### Task to complete
Starting with the line that contains "Other members. Genes: FDP41_008825", reproduce each line through the end of the entries exactly as written.

[Stored items from a collection]
Organism: Naegleria fowleri. Proteins placed by automatic annotation (unreviewed entries).

Member: tRNA carboxymethyluridine synthase (EC 2.3.1.311). Genes: FDP41_012824 (A0A6A5C040)
  uridine(34) in tRNA + acetyl-CoA + S-adenosyl-L-methionine + H2O = 5-(carboxymethyl)uridine(34) in tRNA + 5'-deoxyadenosine + L-methionine + CoA + 2 H(+) [RHEA:61020]
Other members. Genes: FDP41_008825 (A0A6A5BD08), FDP41_008306 (A0A6A5BFL6), FDP41_006292 (A0A6A5BKW7), FDP41_005269 (A0A6A5BM45), FDP41_003905 (A0A6A5BRD1), FDP41_001876 (A0A6A5BUA2), FDP41_013525 (A0A6A5C087), FDP41_007818 (A0A6A5C0E3)

Pathway: 5-methoxycarbonylmethyl-2-thiouridine-tRNA biosynthesis (trna modification) in Naegleria fowleri.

### Finished exercise
Other members. Genes: FDP41_008825 (A0A6A5BD08), FDP41_008306 (A0A6A5BFL6), FDP41_006292 (A0A6A5BKW7), FDP41_005269 (A0A6A5BM45), FDP41_003905 (A0A6A5BRD1), FDP41_001876 (A0A6A5BUA2), FDP41_013525 (A0A6A5C087), FDP41_007818 (A0A6A5C0E3)

Pathway: 5-methoxycarbonylmethyl-2-thiouridine-tRNA biosynthesis (trna modification) in Naegleria fowleri.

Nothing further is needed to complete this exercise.